U.S – A recent article in the Journal of Food Protection has shed light on crucial food safety gaps and requirements identified by academic, industry, and regulatory stakeholders in the controlled environment agriculture (CEA) sector.

The insights were gathered during the Strategizing to Advance Future Extension and Research (S.A.F.E.R.) CEA conference held in April 2023 at Ohio State University’s Ohio CEA Research Center.

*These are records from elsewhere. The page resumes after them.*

1163740.3 (emmamglass/PATHGENN): Arginine and proline metabolism
Organism: Helicobacter pylori Shi112
17 reactions and 14 genes.
The model file names no subsystems; reactions are grouped by the subsystem or pathway that their identifiers have in BiGG, VMH, KEGG or MetaCyc.

- 4-Guanidinobutanamide + H2O -> 4-Guanidinobutanoate + NH3 in the cytosol. 4-Guanidinobutanamide amidohydrolase (EC 3.5.1.4), encoded by hhp:HPSH112_01770 or vei:Veis_0353.
- Creatinine + H2O + H+ <-> N-Methylhydantoin + NH3 in the cytosol. Creatinine iminohydrolase (EC 3.5.4.1, 3.5.4.21), encoded by loki:Lokiarch_40350.
- 2 H2O + ATP + N-Methylhydantoin -> N-Carbamoylsarcosine + ADP + Phosphate + 2 H+ in the cytosol. N-Methylimidazolidine-2,4-dione amidohydrolase (ATP-hydrolysing) (EC 3.5.2.14), encoded by hps:HPSH_03375 or bts:Btus_1120.
- L-Proline + NADP <-> 1-Pyrroline-5-carboxylate + NADPH + 2 H+ in the cytosol. 1-pyrroline-5-carboxylate reductase (EC 1.5.1.2), encoded by hhp:HPSH112_05760.
- NAD + L-Proline <-> NADH + 2 H+ + 1-Pyrroline-5-carboxylate in the cytosol. 1-pyrroline-5-carboxylate reductase (EC 1.5.1.2), encoded by hhp:HPSH112_05760.
- trans-4-Hydroxy-L-proline + NAD <-> 3-Hydroxy-L-1-pyrroline-5-carboxylate + NADH + 2 H+ in the cytosol. HPROa (EC 1.5.1.2), encoded by hhp:HPSH112_05760.
- NADP + trans-4-Hydroxy-L-proline <-> NADPH + 2 H+ + 3-Hydroxy-L-1-pyrroline-5-carboxylate in the cytosol. L-hydroxyproline dehydrogenase (NADP) (EC 1.5.1.2), encoded by hhp:HPSH112_05760.
- (2S)-2-amino-5-[(3-aminopropyl)amino]pentanoate + H+ -> Spermidine + CO2 in the cytosol. carboxyspermidine carboxy-lyase (spermidine-forming) (EC 4.1.1.-, 4.1.1.96), encoded by hhp:HPSH112_00095.
- (2S)-2-amino-4-[(3-aminopropyl)amino]butanoate + H+ -> Bis(3-aminopropyl)amine + CO2 in the cytosol. carboxynorspermidine carboxy-lyase (norspermidine-forming) (EC 4.1.1.-, 4.1.1.96), encoded by hhp:HPSH112_00095.
- L-Glutamate5-semialdehyde + H2O + NAD <-> NADH + L-Glutamate + 2 H+ in the cytosol. L-Glutamate 5-semialdehyde:NAD+ oxidoreductase (EC 1.2.1.88, 1.5.1.12), encoded by hhp:HPSH112_00250.
- (2S,4R)-2-amino-4-hydroxypentanedioate + 2-Oxoglutarate <-> (2R)-2-hydroxy-4-oxopentanedioate + L-Glutamate in the cytosol. L-erythro-4-Hydroxyglutamate:2-oxoglutarate aminotransferase (EC 2.6.1.1, 2.6.1.23), encoded by hhp:HPSH112_03655.
- 4-Hydroxy-L-glutamate + NADH + 2 H+ <-> L-4-Hydroxyglutamatesemialdehyde + H2O + NAD in the cytosol. L-erythro-4-Hydroxyglutamate:NAD+ oxidoreductase (EC 1.5.1.12, 1.5.99.8), encoded by hhp:HPSH112_00250.
- L-Proline -> D-Proline in the cytosol. Proline Racemase (EC 5.1.1.4), encoded by hdi:HDIA_0807.
- L-Arginine + H+ <-> CO2 + Agmatine in the cytosol. ARGDC (EC 4.1.1.19), encoded by hps:HPSH_05300.
- Agmatine + H2O -> N-Carbamoylputrescine + NH3 in the cytosol. AGMATINE-DEIMINASE-RXN (EC 3.5.3.12), encoded by hhp:HPSH112_00230.
- N-Carbamoylputrescine + H2O + 2 H+ -> Putrescine + CO2 + NH3 in the cytosol. N-Carbamoylputrescine amidohydrolase (EC 3.5.1.53), encoded by hhp:HPSH112_03210.
- H2O + L-Arginine <-> Ornithine + Urea in the cytosol. ARGINASE-RXN (EC 3.5.3.1), encoded by hhp:HPSH112_07780.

Key themes emphasized by stakeholders include supply chain control, preventive measures for foodborne pathogen contamination, research, training, education, and fostering collaboration and partnerships within the CEA sector.

One prominent recommendation is the necessity for tailored risk assessments specific to crops, cultivars, and CEA systems, taking into account intrinsic and extrinsic factors like pH, nutrients, temperature, humidity, and lighting systems.

Understanding the diversity of the CEA industry was underscored as essential, requiring further research and funding.

The identified stakeholders have pinpointed crucial areas in controlled environment agriculture (CEA) that demand focused attention and dedicated research efforts.

These include, firstly, the development and evaluation of seed treatment protocols to mitigate pathogenic contamination.

Additionally, there is a need for comprehensive investigations into the factors influencing the shelf life and microbial quality of soilless substrates.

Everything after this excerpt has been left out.